[WHAT YOU WILL DO] A verbatim copy of every entry is required. Produce it now.

##############################

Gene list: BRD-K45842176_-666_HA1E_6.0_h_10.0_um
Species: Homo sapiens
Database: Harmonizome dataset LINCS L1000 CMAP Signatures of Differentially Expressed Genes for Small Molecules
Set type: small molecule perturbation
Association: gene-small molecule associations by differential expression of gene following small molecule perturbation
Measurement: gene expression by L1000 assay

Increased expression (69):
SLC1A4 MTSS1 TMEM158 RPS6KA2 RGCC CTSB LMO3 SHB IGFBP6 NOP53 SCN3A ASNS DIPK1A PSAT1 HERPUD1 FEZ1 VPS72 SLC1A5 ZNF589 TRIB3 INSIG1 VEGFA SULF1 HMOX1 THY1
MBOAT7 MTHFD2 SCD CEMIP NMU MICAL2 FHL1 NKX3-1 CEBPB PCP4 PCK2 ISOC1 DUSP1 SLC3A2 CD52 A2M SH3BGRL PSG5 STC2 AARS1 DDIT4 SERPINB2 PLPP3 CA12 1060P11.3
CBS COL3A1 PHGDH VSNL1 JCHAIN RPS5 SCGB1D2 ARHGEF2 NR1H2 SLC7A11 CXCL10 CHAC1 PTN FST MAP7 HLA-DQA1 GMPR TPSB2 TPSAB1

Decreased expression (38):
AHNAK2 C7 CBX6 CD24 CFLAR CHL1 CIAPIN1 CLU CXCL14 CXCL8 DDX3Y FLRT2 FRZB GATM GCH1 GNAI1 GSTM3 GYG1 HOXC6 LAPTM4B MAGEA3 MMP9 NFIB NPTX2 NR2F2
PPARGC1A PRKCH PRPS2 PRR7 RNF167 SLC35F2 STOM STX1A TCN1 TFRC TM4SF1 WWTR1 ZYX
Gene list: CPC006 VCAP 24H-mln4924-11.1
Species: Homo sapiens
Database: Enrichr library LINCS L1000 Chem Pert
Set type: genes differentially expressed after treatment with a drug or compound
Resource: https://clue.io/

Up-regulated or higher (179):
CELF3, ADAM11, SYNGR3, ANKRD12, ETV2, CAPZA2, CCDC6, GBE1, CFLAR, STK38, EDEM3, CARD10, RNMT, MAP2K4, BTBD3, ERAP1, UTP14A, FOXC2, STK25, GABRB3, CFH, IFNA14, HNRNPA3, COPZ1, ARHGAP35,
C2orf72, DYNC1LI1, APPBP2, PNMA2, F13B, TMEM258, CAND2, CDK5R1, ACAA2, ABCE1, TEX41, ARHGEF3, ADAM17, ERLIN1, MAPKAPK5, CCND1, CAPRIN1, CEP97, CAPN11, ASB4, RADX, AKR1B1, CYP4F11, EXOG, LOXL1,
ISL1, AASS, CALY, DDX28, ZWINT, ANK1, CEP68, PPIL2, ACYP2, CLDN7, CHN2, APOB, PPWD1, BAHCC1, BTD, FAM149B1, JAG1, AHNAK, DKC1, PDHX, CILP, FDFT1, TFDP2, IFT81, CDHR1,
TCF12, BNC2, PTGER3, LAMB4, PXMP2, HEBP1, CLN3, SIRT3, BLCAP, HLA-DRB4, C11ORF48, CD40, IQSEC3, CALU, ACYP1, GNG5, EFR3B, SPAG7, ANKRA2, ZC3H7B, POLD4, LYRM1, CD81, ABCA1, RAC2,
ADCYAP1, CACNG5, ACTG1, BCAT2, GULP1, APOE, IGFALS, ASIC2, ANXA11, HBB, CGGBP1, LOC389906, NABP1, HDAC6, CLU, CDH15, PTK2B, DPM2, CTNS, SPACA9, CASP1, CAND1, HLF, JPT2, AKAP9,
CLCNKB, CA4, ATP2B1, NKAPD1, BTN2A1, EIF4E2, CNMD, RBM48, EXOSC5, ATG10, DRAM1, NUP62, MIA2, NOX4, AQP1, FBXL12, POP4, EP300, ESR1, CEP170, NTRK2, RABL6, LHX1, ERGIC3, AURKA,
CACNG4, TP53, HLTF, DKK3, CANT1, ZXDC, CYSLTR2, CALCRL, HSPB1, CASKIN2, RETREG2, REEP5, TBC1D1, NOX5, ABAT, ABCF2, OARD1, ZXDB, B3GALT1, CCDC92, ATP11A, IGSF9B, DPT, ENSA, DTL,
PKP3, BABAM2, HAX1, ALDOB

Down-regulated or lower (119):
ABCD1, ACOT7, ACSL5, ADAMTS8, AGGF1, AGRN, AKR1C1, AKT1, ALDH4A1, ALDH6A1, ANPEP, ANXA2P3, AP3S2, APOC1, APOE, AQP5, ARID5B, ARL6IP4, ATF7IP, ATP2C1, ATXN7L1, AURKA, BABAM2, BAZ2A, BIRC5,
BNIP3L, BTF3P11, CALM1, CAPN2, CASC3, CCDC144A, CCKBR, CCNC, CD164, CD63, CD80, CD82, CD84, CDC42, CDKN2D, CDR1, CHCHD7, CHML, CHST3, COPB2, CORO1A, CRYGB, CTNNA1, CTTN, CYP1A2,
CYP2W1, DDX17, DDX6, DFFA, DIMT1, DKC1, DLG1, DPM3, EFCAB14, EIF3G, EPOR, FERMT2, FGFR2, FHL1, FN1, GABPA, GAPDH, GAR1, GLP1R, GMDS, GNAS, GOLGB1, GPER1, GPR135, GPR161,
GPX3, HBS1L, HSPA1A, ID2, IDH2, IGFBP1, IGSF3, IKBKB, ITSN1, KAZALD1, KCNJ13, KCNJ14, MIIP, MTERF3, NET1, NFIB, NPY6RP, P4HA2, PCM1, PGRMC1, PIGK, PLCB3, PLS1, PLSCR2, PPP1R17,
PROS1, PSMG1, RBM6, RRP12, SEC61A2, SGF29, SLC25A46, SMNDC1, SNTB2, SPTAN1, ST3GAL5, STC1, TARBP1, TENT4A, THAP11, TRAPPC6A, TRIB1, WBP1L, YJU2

##############################

[SOLUTION TO THIS EXERCISE]
Gene list: BRD-K45842176_-666_HA1E_6.0_h_10.0_um
Species: Homo sapiens
Database: Harmonizome dataset LINCS L1000 CMAP Signatures of Differentially Expressed Genes for Small Molecules
Set type: small molecule perturbation
Association: gene-small molecule associations by differential expression of gene following small molecule perturbation
Measurement: gene expression by L1000 assay

Increased expression (69):
SLC1A4 MTSS1 TMEM158 RPS6KA2 RGCC CTSB LMO3 SHB IGFBP6 NOP53 SCN3A ASNS DIPK1A PSAT1 HERPUD1 FEZ1 VPS72 SLC1A5 ZNF589 TRIB3 INSIG1 VEGFA SULF1 HMOX1 THY1
MBOAT7 MTHFD2 SCD CEMIP NMU MICAL2 FHL1 NKX3-1 CEBPB PCP4 PCK2 ISOC1 DUSP1 SLC3A2 CD52 A2M SH3BGRL PSG5 STC2 AARS1 DDIT4 SERPINB2 PLPP3 CA12 1060P11.3
CBS COL3A1 PHGDH VSNL1 JCHAIN RPS5 SCGB1D2 ARHGEF2 NR1H2 SLC7A11 CXCL10 CHAC1 PTN FST MAP7 HLA-DQA1 GMPR TPSB2 TPSAB1

Decreased expression (38):
AHNAK2 C7 CBX6 CD24 CFLAR CHL1 CIAPIN1 CLU CXCL14 CXCL8 DDX3Y FLRT2 FRZB GATM GCH1 GNAI1 GSTM3 GYG1 HOXC6 LAPTM4B MAGEA3 MMP9 NFIB NPTX2 NR2F2
PPARGC1A PRKCH PRPS2 PRR7 RNF167 SLC35F2 STOM STX1A TCN1 TFRC TM4SF1 WWTR1 ZYX
Gene list: CPC006 VCAP 24H-mln4924-11.1
Species: Homo sapiens
Database: Enrichr library LINCS L1000 Chem Pert
Set type: genes differentially expressed after treatment with a drug or compound
Resource: https://clue.io/

Up-regulated or higher (179):
CELF3, ADAM11, SYNGR3, ANKRD12, ETV2, CAPZA2, CCDC6, GBE1, CFLAR, STK38, EDEM3, CARD10, RNMT, MAP2K4, BTBD3, ERAP1, UTP14A, FOXC2, STK25, GABRB3, CFH, IFNA14, HNRNPA3, COPZ1, ARHGAP35,
C2orf72, DYNC1LI1, APPBP2, PNMA2, F13B, TMEM258, CAND2, CDK5R1, ACAA2, ABCE1, TEX41, ARHGEF3, ADAM17, ERLIN1, MAPKAPK5, CCND1, CAPRIN1, CEP97, CAPN11, ASB4, RADX, AKR1B1, CYP4F11, EXOG, LOXL1,
ISL1, AASS, CALY, DDX28, ZWINT, ANK1, CEP68, PPIL2, ACYP2, CLDN7, CHN2, APOB, PPWD1, BAHCC1, BTD, FAM149B1, JAG1, AHNAK, DKC1, PDHX, CILP, FDFT1, TFDP2, IFT81, CDHR1,
TCF12, BNC2, PTGER3, LAMB4, PXMP2, HEBP1, CLN3, SIRT3, BLCAP, HLA-DRB4, C11ORF48, CD40, IQSEC3, CALU, ACYP1, GNG5, EFR3B, SPAG7, ANKRA2, ZC3H7B, POLD4, LYRM1, CD81, ABCA1, RAC2,
ADCYAP1, CACNG5, ACTG1, BCAT2, GULP1, APOE, IGFALS, ASIC2, ANXA11, HBB, CGGBP1, LOC389906, NABP1, HDAC6, CLU, CDH15, PTK2B, DPM2, CTNS, SPACA9, CASP1, CAND1, HLF, JPT2, AKAP9,
CLCNKB, CA4, ATP2B1, NKAPD1, BTN2A1, EIF4E2, CNMD, RBM48, EXOSC5, ATG10, DRAM1, NUP62, MIA2, NOX4, AQP1, FBXL12, POP4, EP300, ESR1, CEP170, NTRK2, RABL6, LHX1, ERGIC3, AURKA,
CACNG4, TP53, HLTF, DKK3, CANT1, ZXDC, CYSLTR2, CALCRL, HSPB1, CASKIN2, RETREG2, REEP5, TBC1D1, NOX5, ABAT, ABCF2, OARD1, ZXDB, B3GALT1, CCDC92, ATP11A, IGSF9B, DPT, ENSA, DTL,
PKP3, BABAM2, HAX1, ALDOB

Down-regulated or lower (119):
ABCD1, ACOT7, ACSL5, ADAMTS8, AGGF1, AGRN, AKR1C1, AKT1, ALDH4A1, ALDH6A1, ANPEP, ANXA2P3, AP3S2, APOC1, APOE, AQP5, ARID5B, ARL6IP4, ATF7IP, ATP2C1, ATXN7L1, AURKA, BABAM2, BAZ2A, BIRC5,
BNIP3L, BTF3P11, CALM1, CAPN2, CASC3, CCDC144A, CCKBR, CCNC, CD164, CD63, CD80, CD82, CD84, CDC42, CDKN2D, CDR1, CHCHD7, CHML, CHST3, COPB2, CORO1A, CRYGB, CTNNA1, CTTN, CYP1A2,
CYP2W1, DDX17, DDX6, DFFA, DIMT1, DKC1, DLG1, DPM3, EFCAB14, EIF3G, EPOR, FERMT2, FGFR2, FHL1, FN1, GABPA, GAPDH, GAR1, GLP1R, GMDS, GNAS, GOLGB1, GPER1, GPR135, GPR161,
GPX3, HBS1L, HSPA1A, ID2, IDH2, IGFBP1, IGSF3, IKBKB, ITSN1, KAZALD1, KCNJ13, KCNJ14, MIIP, MTERF3, NET1, NFIB, NPY6RP, P4HA2, PCM1, PGRMC1, PIGK, PLCB3, PLS1, PLSCR2, PPP1R17,
PROS1, PSMG1, RBM6, RRP12, SEC61A2, SGF29, SLC25A46, SMNDC1, SNTB2, SPTAN1, ST3GAL5, STC1, TARBP1, TENT4A, THAP11, TRAPPC6A, TRIB1, WBP1L, YJU2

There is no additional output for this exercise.